The group breezed past in a cloud of chatter. Hamish looked at the colonel and raised his eyebrows.
“Seems like they enjoyed the performance,” he said, smiling.
“Hamish is right,” came the voice of Priscilla Halburton-Smythe, stepping toward them from the small lounge to the side of the hotel entrance. She was, as always, elegantly dressed with not a hair of her smooth blonde bob out of place. Priscilla was tall and beautiful and Hamish had once been so beguiled by her that they had become engaged, much to the colonel’s disapproval. He had found the thought of having a lowly police officer as a son-in-law so degrading as to be almost unbearable. The only thing that had offended him more was when Hamish called off the engagement. That had been an almost insufferable slight and he never found out why Hamish had behaved in such a scurrilous manner. The villagers were equally confused. Hamish and Priscilla, after all, had seemed the ideal couple.
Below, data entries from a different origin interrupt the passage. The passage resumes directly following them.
bin2_IDBA_re-assembly_contigs.fa_assembly.RAST.mdl (vicru93/Community-scale-metabolic-modelling-in-AD): Galactose metabolism
Organism: an organism or community that the file does not name
7 reactions and 28 genes.
The model file names no subsystems; reactions are grouped by the subsystem or pathway that their identifiers have in BiGG, VMH, KEGG or MetaCyc.

1. UTP:D-Tagatose 6-phosphate 1-phosphotransferase (rxn02316_c0), EC 2.7.1.11
   UTP + D-Tagatose 6-phosphate => UDP + H+ + D-Tagatose 1,6-biphosphate  (cytosol)
   Genes: bin2_IDBA_re-assembly_contigs.fa_assembly.RAST.CDS.622_mRNA and bin2_IDBA_re-assembly_contigs.fa_assembly.RAST.CDS.622

2. ATP:D-tagatose-6-phosphate 1-phosphotransferase (rxn02314_c0), EC 2.7.1.11, 2.7.1.56, 2.7.1.144
   ATP + D-Tagatose 6-phosphate <=> ADP + H+ + D-Tagatose 1,6-biphosphate  (cytosol)
   Genes: bin2_IDBA_re-assembly_contigs.fa_assembly.RAST.CDS.622_mRNA and bin2_IDBA_re-assembly_contigs.fa_assembly.RAST.CDS.622

3. ITP:D-Tagatose 6-phosphate 1-phosphotransferase (rxn02317_c0), EC 2.7.1.11
   ITP + D-Tagatose 6-phosphate <=> H+ + IDP + D-Tagatose 1,6-biphosphate  (cytosol)
   Genes: bin2_IDBA_re-assembly_contigs.fa_assembly.RAST.CDS.622_mRNA and bin2_IDBA_re-assembly_contigs.fa_assembly.RAST.CDS.622

4. CTP:D-Tagatose 6-phosphate 1-phosphotransferase (rxn02315_c0), EC 2.7.1.11
   CTP + D-Tagatose 6-phosphate => H+ + CDP + D-Tagatose 1,6-biphosphate  (cytosol)
   Genes: bin2_IDBA_re-assembly_contigs.fa_assembly.RAST.CDS.622_mRNA and bin2_IDBA_re-assembly_contigs.fa_assembly.RAST.CDS.622

5. UDPglucose 4-epimerase (rxn00214_c0), EC 5.1.3.2
   UDP-glucose <=> UDP-galactose  (cytosol)
   Genes: bin2_IDBA_re-assembly_contigs.fa_assembly.RAST.CDS.926_mRNA and bin2_IDBA_re-assembly_contigs.fa_assembly.RAST.CDS.1474_mRNA and bin2_IDBA_re-assembly_contigs.fa_assembly.RAST.CDS.1720_mRNA and bin2_IDBA_re-assembly_contigs.fa_assembly.RAST.CDS.2224 and bin2_IDBA_re-assembly_contigs.fa_assembly.RAST.CDS.1474 and bin2_IDBA_re-assembly_contigs.fa_assembly.RAST.CDS.2604_mRNA and bin2_IDBA_re-assembly_contigs.fa_assembly.RAST.CDS.926 and bin2_IDBA_re-assembly_contigs.fa_assembly.RAST.CDS.2495 and bin2_IDBA_re-assembly_contigs.fa_assembly.RAST.CDS.2495_mRNA and bin2_IDBA_re-assembly_contigs.fa_assembly.RAST.CDS.270_mRNA and bin2_IDBA_re-assembly_contigs.fa_assembly.RAST.CDS.270 and bin2_IDBA_re-assembly_contigs.fa_assembly.RAST.CDS.8 and bin2_IDBA_re-assembly_contigs.fa_assembly.RAST.CDS.13_mRNA and bin2_IDBA_re-assembly_contigs.fa_assembly.RAST.CDS.2224_mRNA and bin2_IDBA_re-assembly_contigs.fa_assembly.RAST.CDS.1720 and bin2_IDBA_re-assembly_contigs.fa_assembly.RAST.CDS.13 and bin2_IDBA_re-assembly_contigs.fa_assembly.RAST.CDS.2604 and bin2_IDBA_re-assembly_contigs.fa_assembly.RAST.CDS.8_mRNA

6. UDP-D-galactopyranose furanomutase (rxn00358_c0), EC 5.4.99.9
   UDP-galactose <=> UDP-D-galacto-1,4-furanose  (cytosol)
   Genes: bin2_IDBA_re-assembly_contigs.fa_assembly.RAST.CDS.2196_mRNA and bin2_IDBA_re-assembly_contigs.fa_assembly.RAST.CDS.2196

7. Lactose galactohydrolase (rxn15230_c0), EC 3.2.1.23, 3.2.1.108
   H2O + LACT <=> Galactose + ALPHA-D-GLUCOSE  (cytosol)
   Genes: bin2_IDBA_re-assembly_contigs.fa_assembly.RAST.CDS.1255_mRNA and bin2_IDBA_re-assembly_contigs.fa_assembly.RAST.CDS.377_mRNA and bin2_IDBA_re-assembly_contigs.fa_assembly.RAST.CDS.3014_mRNA and bin2_IDBA_re-assembly_contigs.fa_assembly.RAST.CDS.377 and bin2_IDBA_re-assembly_contigs.fa_assembly.RAST.CDS.1255 and bin2_IDBA_re-assembly_contigs.fa_assembly.RAST.CDS.3014

Genes: bin2_IDBA_re-assembly_contigs.fa_assembly.RAST.CDS.622_mRNA, bin2_IDBA_re-assembly_contigs.fa_assembly.RAST.CDS.622, bin2_IDBA_re-assembly_contigs.fa_assembly.RAST.CDS.926_mRNA, bin2_IDBA_re-assembly_contigs.fa_assembly.RAST.CDS.1474_mRNA, bin2_IDBA_re-assembly_contigs.fa_assembly.RAST.CDS.1720_mRNA, bin2_IDBA_re-assembly_contigs.fa_assembly.RAST.CDS.2224, bin2_IDBA_re-assembly_contigs.fa_assembly.RAST.CDS.1474, bin2_IDBA_re-assembly_contigs.fa_assembly.RAST.CDS.2604_mRNA, bin2_IDBA_re-assembly_contigs.fa_assembly.RAST.CDS.926, bin2_IDBA_re-assembly_contigs.fa_assembly.RAST.CDS.2495, bin2_IDBA_re-assembly_contigs.fa_assembly.RAST.CDS.2495_mRNA, bin2_IDBA_re-assembly_contigs.fa_assembly.RAST.CDS.270_mRNA, bin2_IDBA_re-assembly_contigs.fa_assembly.RAST.CDS.270, bin2_IDBA_re-assembly_contigs.fa_assembly.RAST.CDS.8, bin2_IDBA_re-assembly_contigs.fa_assembly.RAST.CDS.13_mRNA, bin2_IDBA_re-assembly_contigs.fa_assembly.RAST.CDS.2224_mRNA, bin2_IDBA_re-assembly_contigs.fa_assembly.RAST.CDS.1720, bin2_IDBA_re-assembly_contigs.fa_assembly.RAST.CDS.13, bin2_IDBA_re-assembly_contigs.fa_assembly.RAST.CDS.2604, bin2_IDBA_re-assembly_contigs.fa_assembly.RAST.CDS.8_mRNA, bin2_IDBA_re-assembly_contigs.fa_assembly.RAST.CDS.2196_mRNA, bin2_IDBA_re-assembly_contigs.fa_assembly.RAST.CDS.2196, bin2_IDBA_re-assembly_contigs.fa_assembly.RAST.CDS.1255_mRNA, bin2_IDBA_re-assembly_contigs.fa_assembly.RAST.CDS.377_mRNA, bin2_IDBA_re-assembly_contigs.fa_assembly.RAST.CDS.3014_mRNA, bin2_IDBA_re-assembly_contigs.fa_assembly.RAST.CDS.377, bin2_IDBA_re-assembly_contigs.fa_assembly.RAST.CDS.1255, bin2_IDBA_re-assembly_contigs.fa_assembly.RAST.CDS.3014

No one else, however, knew Priscilla as Hamish did. Beneath her facade of warmth and charm, Priscilla was devoid of any real affection. She reveled in the attention men showered upon her, but could offer no real love in return. Although he had long since decided that she was not the woman to spend the rest of his days with, Hamish was still entranced by her beauty, wondering almost every time he saw her what life might have been like with a more amorous, more passionate version of Priscilla.
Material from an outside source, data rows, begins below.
Reaction sequence 65
1) GTP <=> (8S)-3',8-Cyclo-7,8-dihydroguanosine 5'-triphosphate. GTP + S-Adenosyl-L-methionine + Reduced acceptor <=> (8S)-3',8-Cyclo-7,8-dihydroguanosine 5'-triphosphate + 5'-Deoxyadenosine + L-Methionine + Acceptor (R09394, EC 4.1.99.22). Catalysed by GTP 3',8-cyclase: moaA (MTP16_03430).
2) (8S)-3',8-Cyclo-7,8-dihydroguanosine 5'-triphosphate <=> Precursor Z. (8S)-3',8-Cyclo-7,8-dihydroguanosine 5'-triphosphate + H2O <=> Precursor Z + Diphosphate (R11372, EC 4.6.1.17). Catalysed by cyclic pyranopterin monophosphate synthase: MTP16_03455, moaC (MTP16_03460).
3) Precursor Z <=> Molybdopterin. Precursor Z + 2 Thiocarboxy-[sulfur-carrier protein] <=> Molybdopterin + 2 Sulfur-carrier protein (R09395, EC 2.8.1.12). Catalysed by molybdopterin synthase catalytic subunit: MTP16_03440.
4) Molybdopterin <=> Adenylated molybdopterin. Reaction R09726. No gene of this genome is placed on this step.
5) Adenylated molybdopterin <=> Molybdoenzyme molybdenum cofactor. Adenylated molybdopterin + Molybdate <=> Molybdoenzyme molybdenum cofactor + AMP + H2O (R09735, EC 2.10.1.1). Catalysed by molybdopterin molybdotransferase: MTP16_03470.

Reaction sequence 66
1) D-Fructose 6-phosphate <=> D-Glucosamine 6-phosphate. L-Glutamine + D-Fructose 6-phosphate <=> L-Glutamate + D-Glucosamine 6-phosphate (R00768, EC 2.6.1.16). Catalysed by glutamine---fructose-6-phosphate transaminase (isomerizing): glmS (MTP16_06510).
2) D-Glucosamine 6-phosphate <=> alpha-D-Glucosamine 1-phosphate. Reaction R02060. No gene of this genome is placed on this step.
3) alpha-D-Glucosamine 1-phosphate <=> N-Acetyl-alpha-D-glucosamine 1-phosphate. Reaction R05332. No gene of this genome is placed on this step.
4) N-Acetyl-alpha-D-glucosamine 1-phosphate <=> UDP-N-acetyl-alpha-D-glucosamine. Reaction R00416. No gene of this genome is placed on this step.
5) UDP-N-acetyl-alpha-D-glucosamine <=> UDP-N-acetyl-3-(1-carboxyvinyl)-D-glucosamine. Phosphoenolpyruvate + UDP-N-acetyl-alpha-D-glucosamine <=> UDP-N-acetyl-3-(1-carboxyvinyl)-D-glucosamine + Orthophosphate (R00660, EC 2.5.1.7). Catalysed by UDP-N-acetylglucosamine 1-carboxyvinyltransferase: murA (MTP16_19800).
6) UDP-N-acetyl-3-(1-carboxyvinyl)-D-glucosamine <=> UDP-N-acetylmuramate. UDP-N-acetylmuramate + NAD+ <=> UDP-N-acetyl-3-(1-carboxyvinyl)-D-glucosamine + NADH + H+ (R03191, EC 1.3.1.98). Catalysed by UDP-N-acetylmuramate dehydrogenase: murB (MTP16_13965). Alternatively: UDP-N-acetylmuramate + NADP+ <=> UDP-N-acetyl-3-(1-carboxyvinyl)-D-glucosamine + NADPH + H+ (R03192, EC 1.3.1.98). Catalysed by UDP-N-acetylmuramate dehydrogenase: murB.

Reaction sequence 67
1) UDP-N-acetyl-alpha-D-glucosamine <=> UDP-N-acetyl-2-amino-2-deoxy-D-glucuronate. Reaction R00421 (MTP16_05650), as in step 1 of reaction sequence 29.
2) UDP-N-acetyl-2-amino-2-deoxy-D-glucuronate <=> UDP-2-acetamido-2-deoxy-alpha-D-ribo-hex-3-uluronate. UDP-N-acetyl-2-amino-2-deoxy-D-glucuronate + NAD+ <=> UDP-2-acetamido-2-deoxy-alpha-D-ribo-hex-3-uluronate + NADH + H+ (R10140, EC 1.1.1.335). Catalysed by UDP-N-acetyl-2-amino-2-deoxyglucuronate dehydrogenase: MTP16_20420.
3) UDP-2-acetamido-2-deoxy-alpha-D-ribo-hex-3-uluronate <=> UDP-2-acetamido-3-amino-2,3-dideoxy-alpha-D-glucuronate. UDP-2-acetamido-2-deoxy-alpha-D-ribo-hex-3-uluronate + L-Glutamate <=> UDP-2-acetamido-3-amino-2,3-dideoxy-alpha-D-glucuronate + 2-Oxoglutarate (R10141, EC 2.6.1.98). Catalysed by UDP-2-acetamido-2-deoxy-ribo-hexuluronate aminotransferase: MTP16_20410.
4) UDP-2-acetamido-3-amino-2,3-dideoxy-alpha-D-glucuronate <=> UDP-2,3-diacetamido-2,3-dideoxy-alpha-D-glucuronate. Acetyl-CoA + UDP-2-acetamido-3-amino-2,3-dideoxy-alpha-D-glucuronate <=> CoA + UDP-2,3-diacetamido-2,3-dideoxy-alpha-D-glucuronate (R10100, EC 2.3.1.201). Catalysed by UDP-2-acetamido-3-amino-2,3-dideoxy-glucuronate N-acetyltransferase: MTP16_05655.
5) UDP-2,3-diacetamido-2,3-dideoxy-alpha-D-glucuronate <=> UDP-2,3-diacetamido-2,3-dideoxy-alpha-D-mannuronate. Reaction R09600. No gene of this genome is placed on this step.

Reaction sequence 68
1) Chorismate <=> Prephenate (R01715, EC 5.4.99.5). Catalysed by chorismate mutase: MTP16_07925, MTP16_12445.
2) Prephenate <=> 3-(4-Hydroxyphenyl)pyruvate. Prephenate + NAD+ <=> 3-(4-Hydroxyphenyl)pyruvate + CO2 + NADH + H+ (R01728, EC 1.3.1.12). Catalysed by prephenate dehydrogenase: MTP16_07920.
3) 3-(4-Hydroxyphenyl)pyruvate <=> L-Tyrosine. Reaction R00734 (MTP16_10240, MTP16_15480, MTP16_17375, MTP16_21110, hisC), as in step 1 of reaction sequence 61.

Reaction sequence 69
1) Phosphoenolpyruvate <=> (2R)-O-Phospho-3-sulfolactate. (2R)-O-Phospho-3-sulfolactate <=> Sulfite + Phosphoenolpyruvate (R07476, EC 4.4.1.19). Catalysed by phosphosulfolactate synthase: MTP16_04680.
2) (2R)-O-Phospho-3-sulfolactate <=> (2R)-3-Sulfolactate. (2R)-O-Phospho-3-sulfolactate + H2O <=> (2R)-3-Sulfolactate + Orthophosphate (R05789, EC 3.1.3.71). Catalysed by 2-phosphosulfolactate phosphatase: MTP16_23185.
3) (2R)-3-Sulfolactate <=> 3-Sulfopyruvate. (2R)-3-Sulfolactate + NAD+ <=> 3-Sulfopyruvate + NADH + H+ (R07136, EC 1.1.1.337, 1.1.1.37). Catalysed by malate dehydrogenase: mdh; L-2-hydroxycarboxylate dehydrogenase (NAD+): MTP16_02030.
4) 3-Sulfopyruvate <=> Sulfoacetaldehyde. Reaction R05774. No gene of this genome is placed on this step.
5) Sulfoacetaldehyde <=> Coenzyme M. Reaction R09153. No gene of this genome is placed on this step.

Reaction sequence 70
1) Dimethylallyl diphosphate + Isopentenyl diphosphate <=> Geranyl diphosphate. Dimethylallyl diphosphate + Isopentenyl diphosphate <=> Diphosphate + Geranyl diphosphate (R01658, EC 2.5.1.1). Catalysed by geranylgeranyl diphosphate synthase, type II: MTP16_06165.
2) Geranyl diphosphate + Isopentenyl diphosphate <=> trans,trans-Farnesyl diphosphate. Geranyl diphosphate + Isopentenyl diphosphate <=> Diphosphate + trans,trans-Farnesyl diphosphate (R02003, EC 2.5.1.10). Catalysed by geranylgeranyl diphosphate synthase, type II: MTP16_06165.
3) trans,trans-Farnesyl diphosphate + Isopentenyl diphosphate <=> Geranylgeranyl diphosphate. trans,trans-Farnesyl diphosphate + Isopentenyl diphosphate <=> Diphosphate + Geranylgeranyl diphosphate (R02061, EC 2.5.1.29). Catalysed by geranylgeranyl diphosphate synthase, type II: MTP16_06165.

Reaction sequence 71
1) Tetrahydrofolate <=> 5,10-Methylenetetrahydrofolate. 5,10-Methylenetetrahydrofolate + Glycine + H2O <=> Tetrahydrofolate + L-Serine (R00945, EC 2.1.2.1). Catalysed by glycine hydroxymethyltransferase: MTP16_05520.
2) 5,10-Methylenetetrahydrofolate <=> 5,10-Methenyltetrahydrofolate. 5,10-Methylenetetrahydrofolate + NADP+ <=> 5,10-Methenyltetrahydrofolate + NADPH (R01220, EC 1.5.1.5). Catalysed by methylenetetrahydrofolate dehydrogenase (NADP+) / methenyltetrahydrofolate cyclohydrolase: MTP16_15900.
3) 5,10-Methenyltetrahydrofolate <=> 10-Formyltetrahydrofolate. 5,10-Methenyltetrahydrofolate + H2O <=> 10-Formyltetrahydrofolate + H+ (R01655, EC 3.5.4.9). Catalysed by methylenetetrahydrofolate dehydrogenase (NADP+) / methenyltetrahydrofolate cyclohydrolase: MTP16_15900.
4) 10-Formyltetrahydrofolate <=> Tetrahydrofolate. Reaction R00943. No gene of this genome is placed on this step.

Reaction sequence 72
1) L-Valine <=> 3-Methyl-2-oxobutanoic acid. L-Valine + 2-Oxoglutarate <=> 3-Methyl-2-oxobutanoic acid + L-Glutamate (R01214, EC 2.6.1.42). Catalysed by branched-chain amino acid aminotransferase: MTP16_23195.
2) 3-Methyl-2-oxobutanoic acid <=> 2-Dehydropantoate. 5,10-Methylenetetrahydrofolate + 3-Methyl-2-oxobutanoic acid + H2O <=> Tetrahydrofolate + 2-Dehydropantoate (R01226, EC 2.1.2.11). Catalysed by 3-methyl-2-oxobutanoate hydroxymethyltransferase: panB (MTP16_00360).
3) 2-Dehydropantoate <=> (R)-Pantoate. Reaction R02472. No gene of this genome is placed on this step.
4) New starting compound: L-Aspartate <=> beta-Alanine. Reaction R00489. No gene of this genome is placed on this step.
5) (R)-Pantoate + beta-Alanine <=> Pantothenate. ATP + (R)-Pantoate + beta-Alanine <=> AMP + Diphosphate + Pantothenate (R02473, EC 6.3.2.1). Catalysed by pantoate--beta-alanine ligase: panC (MTP16_06525).

Reaction sequence 73
1) Propanoyl-CoA <=> (S)-Methylmalonyl-CoA. ATP + Propanoyl-CoA + HCO3- <=> ADP + Orthophosphate + (S)-Methylmalonyl-CoA (R01859, EC 6.4.1.3). Catalysed by propionyl-CoA carboxylase beta subunit: MTP16_12480.
2) (S)-Methylmalonyl-CoA <=> (R)-Methylmalonyl-CoA. (R)-Methylmalonyl-CoA <=> (S)-Methylmalonyl-CoA (R02765, EC 5.1.99.1). Catalysed by methylmalonyl-CoA/ethylmalonyl-CoA epimerase: mce (MTP16_15165).
3) (R)-Methylmalonyl-CoA <=> Succinyl-CoA (R00833, EC 5.4.99.2). Catalysed by methylmalonyl-CoA mutase: MTP16_23365, scpA (MTP16_23370).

“That was a quaint and entertaining display,” she said. “The wedding party loved it.”
“Aye, he’s quite a character is auld Angus,” Hamish said. “I didn’t realize you were up here in Lochdubh, Priscilla.”
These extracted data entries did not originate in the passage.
Carbon metabolism is the most basic aspect of life. This map presents an overall view of central carbon metabolism, where the number of carbons is shown for each compound denoted by a circle, excluding a cofactor (CoA, CoM, THF, or THMPT) that is replaced by an asterisk. The map contains carbon utilization pathways of glycolysis (map00010), pentose phosphate pathway (map00030), and citrate cycle (map00020), and six known carbon fixation pathways (map00710 and map00720) as well as some pathways of methane metabolism (map00680). The six carbon fixation pathways are: (1) reductive pentose phosphate cycle (Calvin cycle) in plants and cyanobacteria that perform oxygenic photosynthesis, (2) reductive citrate cycle in photosynthetic green sulfur bacteria and some chemolithoautotrophs, (3) 3-hydroxypropionate bi-cycle in photosynthetic green nonsulfur bacteria, two variants of 4-hydroxybutyrate pathways in Crenarchaeota called (4) hydroxypropionate-hydroxybutyrate cycle and (5) dicarboxylate-hydroxybutyrate cycle, and (6) reductive acetyl-CoA pathway in methanogenic bacteria.

## Pentose phosphate pathway (Pentose phosphate cycle) (module M00004, complete in this genome)
(1) beta-D-Glucose 6-phosphate => D-Glucono-1,5-lactone 6-phosphate. beta-D-Glucose 6-phosphate + NADP+ <=> D-Glucono-1,5-lactone 6-phosphate + NADPH + H+ (R02736, EC 1.1.1.363, 1.1.1.49). Catalysed by glucose-6-phosphate 1-dehydrogenase: M673_06290, M673_19880. Alternatively: beta-D-Glucose 6-phosphate + NAD+ <=> D-Glucono-1,5-lactone 6-phosphate + NADH + H+ (R10907, EC 1.1.1.363). Catalysed by glucose-6-phosphate 1-dehydrogenase: M673_06290, M673_19880.
(2) D-Glucono-1,5-lactone 6-phosphate => 6-Phospho-D-gluconate. D-Glucono-1,5-lactone 6-phosphate + H2O <=> 6-Phospho-D-gluconate (R02035, EC 3.1.1.31). Catalysed by 6-phosphogluconolactonase: M673_06285.
(3) 6-Phospho-D-gluconate => D-Ribulose 5-phosphate. 6-Phospho-D-gluconate + NADP+ <=> D-Ribulose 5-phosphate + CO2 + NADPH + H+ (R01528, EC 1.1.1.44). Catalysed by 6-phosphogluconate dehydrogenase: M673_02670, M673_17110. Alternatively: 6-Phospho-D-gluconate + NAD+ <=> D-Ribulose 5-phosphate + CO2 + NADH + H+ (R10221, EC 1.1.1.343). Catalysed by 6-phosphogluconate dehydrogenase: M673_02670, M673_17110.
(4) D-Ribulose 5-phosphate <=> D-Xylulose 5-phosphate (R01529, EC 5.1.3.1). Catalysed by ribulose-phosphate 3-epimerase: M673_17260, M673_22380.
(5) From the product of step 3: D-Ribulose 5-phosphate <=> D-Ribose 5-phosphate. D-Ribose 5-phosphate <=> D-Ribulose 5-phosphate (R01056, EC 5.3.1.6). Catalysed by ribose 5-phosphate isomerase A: M673_10245.
(6) D-Ribose 5-phosphate + D-Xylulose 5-phosphate <=> Sedoheptulose 7-phosphate + D-Glyceraldehyde 3-phosphate. Sedoheptulose 7-phosphate + D-Glyceraldehyde 3-phosphate <=> D-Ribose 5-phosphate + D-Xylulose 5-phosphate (R01641, EC 2.2.1.1). Catalysed by transketolase: M673_17115, M673_19615.
(7) Sedoheptulose 7-phosphate + D-Glyceraldehyde 3-phosphate <=> D-Erythrose 4-phosphate + D-Fructose 6-phosphate (R08575, EC 2.2.1.2). Catalysed by transaldolase: M673_16420.
(8) D-Erythrose 4-phosphate + D-Xylulose 5-phosphate <=> D-Fructose 6-phosphate + D-Glyceraldehyde 3-phosphate. D-Fructose 6-phosphate + D-Glyceraldehyde 3-phosphate <=> D-Erythrose 4-phosphate + D-Xylulose 5-phosphate (R01067, EC 2.2.1.1). Catalysed by transketolase: M673_17115, M673_19615.
(9) D-Fructose 6-phosphate <=> alpha-D-Glucose 6-phosphate. alpha-D-Glucose 6-phosphate <=> D-Fructose 6-phosphate (R13199, EC 5.3.1.9). Catalysed by glucose-6-phosphate isomerase: M673_06645.
(10) alpha-D-Glucose 6-phosphate <=> beta-D-Glucose 6-phosphate (R02739, EC 5.3.1.9). Catalysed by glucose-6-phosphate isomerase: M673_06645.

“I got in this morning,” she replied. “One of the bridesmaids, Helen Carter, works with me in IT down in London. I persuaded her to suggest the hotel as the wedding venue and thought I’d best be here to keep an eye on things.”
While her father owned Tommel Castle, having bought it as a private residence and been persuaded by Hamish to turn it into a hotel when he later lost a fortune through poor investments, the colonel had little to do with the day-to-day running of the place. Priscilla, along with the hotel’s manager, Mr. Johnson, oversaw the operation of the business. She now spent more time in Lochdubh than she did in London, since most of her IT work could easily be done from her laptop wherever she was in the world.
“Hamish, would you do me a favor, please?” she asked. “Make sure Angus—Mr. Macdonald—doesn’t leave until I’ve had a word with him.”
“Aye, no problem,” Hamish replied. “I was on my way down to the kitchen in any case to see what Freddy’s got on the stove. Davey and I have been helping to haul sheep out o’ snowdrifts all morning, so I’m fair famished.”
“Macbeth, I will not have you scrounging in my hotel kitchen!” barked the colonel. “And as for that scoundrel Forbes…” He turned to where the Land Rover was parked, but Davey was no longer anywhere to be seen. “Where has he…?” The colonel turned back to see Hamish disappearing through a door that led downstairs to the kitchen.
“Priscilla, you cannot allow these lazy freeloaders to eat and drink us out of business!” he whined to his daughter.
“We’re lucky to have them,” Priscilla maintained. “Don’t forget that Silas was once Hamish’s constable, as was Freddy. Freddy is a far better chef than we could ever have hoped to tempt here to Lochdubh and Silas is our best employee. He covers at least three jobs in the hotel. Without Hamish we wouldn’t have them. In fact, without Hamish you’d have had to sell Tommel Castle for a fraction of its value, if you recall.”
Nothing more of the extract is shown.